The earliest written record of the village is from the year 989 in the Traditiones Corbeyenses of the Corvey Abbey (III § B 115b), where it is called "Aliershusun".
The village church was built in the 11th century, and is one of the oldest structures in southern Lower Saxony.
In 1144, the village was presented to the Bursfelde Abbey. In a record from 1574, the earliest record of the name "Ellershausen" can be found.

During the Thirty Years War, the village suffered the depredations of war and pillage common to the era and area. Once again, in the Seven Years' War, the village was brutally used by Freikorps Fischer.

The village has suffered more than once the ravages of floodwaters. The earliest known such disastrous flooding was on 29 April 1800, with damaging high water also coming in August 2007.

Through the 19th century the village was an agricultural community that also profited from the orderly exploitation of the village woodland. A few craftsmen also plied their trades. In 1856, the (Ib.) Hannöversche Südbahn was completed, with the line passing through the community. However, it was not until 1931 that trains stopped at the village. In 1980, the line was discontinued. By this time, bus service and possession of personal automobiles were commonplace and extensive, and a significant proportion of the villagers were commuters to work or school in nearby Göttingen.

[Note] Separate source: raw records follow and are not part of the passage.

Reaction: NADH (MNXM10) + Crotonyl-N-acetylcysteamine (MNXM164688) = Butanoyl-N-acetylcysteamine (MNXM164606) + NAD(+) (MNXM8)
Not balanced or not checked.
Compounds:
- NADH (MNXM10; chebi:57945), C21H27N7O14P2, charge -2, SMILES NC(=O)C1=CN([C@@H]2O[C@H](COP(=O)([O-])OP(=O)([O-])OC[C@H]3O[C@@H](N4C=NC5=C4N=CN=C5N)[C@H](O)[C@@H]3O)[C@@H](O)[C@H]2O)C=CC1
- Crotonyl-N-acetylcysteamine (MNXM164688; sabiorkM:28785)
- Butanoyl-N-acetylcysteamine (MNXM164606; sabiorkM:28784)
- NAD(+) (MNXM8; chebi:57540), C21H26N7O14P2, charge -1, SMILES NC(=O)C1=CC=C[N+]([C@@H]2O[C@H](COP(=O)([O-])OP(=O)([O-])OC[C@H]3O[C@@H](N4C=NC5=C4N=CN=C5N)[C@H](O)[C@@H]3O)[C@@H](O)[C@H]2O)=C1

The same reaction in each source database:
- SABIO-RK: NADH + H+ + Crotonyl-N-acetylcysteamine = NAD+ + Butanoyl-N-acetylcysteamine

Names: enoyl-[acyl-carrier-protein] reductase (NADH)
EC numbers: 1.3.1.9 (enoyl-[acyl-carrier-protein] reductase (NADH))
Source identifiers: SABIO-RK 13381
MetaNetX MNXR131997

In 1932, the village had the word Gross added to it, to distinguish it from Ellershausen vor dem Walde near Hanover. The village was incorporated into Göttingen in 1973.

==Economy==
There are over fifty businesses in the village.

There is a volunteer fire department.

==Education==
Younger children attend the Mittelbergschule, which also services Hetjershausen and Knutbühren. Older children attend school in Göttingen.

==Government==
Mayor: Heidrun von der Heide

The Ortsrat has 4 CDU members and 5 members (including the mayor) from the SPD.

==Demographics==
The population of the village stood at 1,421 in 2006.

==Religion==
The community is, like the region in general, predominantly Lutheran. There is one church in the village, St. Martin's Church, built in the 10th or 11th century and said to be one of the oldest surviving structures in southern Lower Saxony.
Administratively, the church is part of the Sprengel Hildesheim-Göttingen der Evangelisch-lutherischen Landeskirche Hannovers.

==Social aspects==
Since at least the early 19th century, there have been a number of social facilities and societies and clubs in Groß Ellershausen.

- SV Gr. Ellershausen-Hetjershausen e.V (sports)(http://grelli.de/index.php?site=welcome)
- Heimatverein Groß Ellershausen (local history)
- DRK Ortsverein Groß Ellershausen/Hetjershausen e.V. (local branch of the German Red Cross)
- Kyffhäuser Kameradschaft Groß Ellershausen
- Junggesellenverein von 1833 Groß Ellershausen
- Der Jugendraum (Disco 2000) von Groß Ellershausen.
- Previously there were women's choir, Ehrendamen des Gesangvereins Germania Ellershausen, and a men's cycling club, Wanderlust.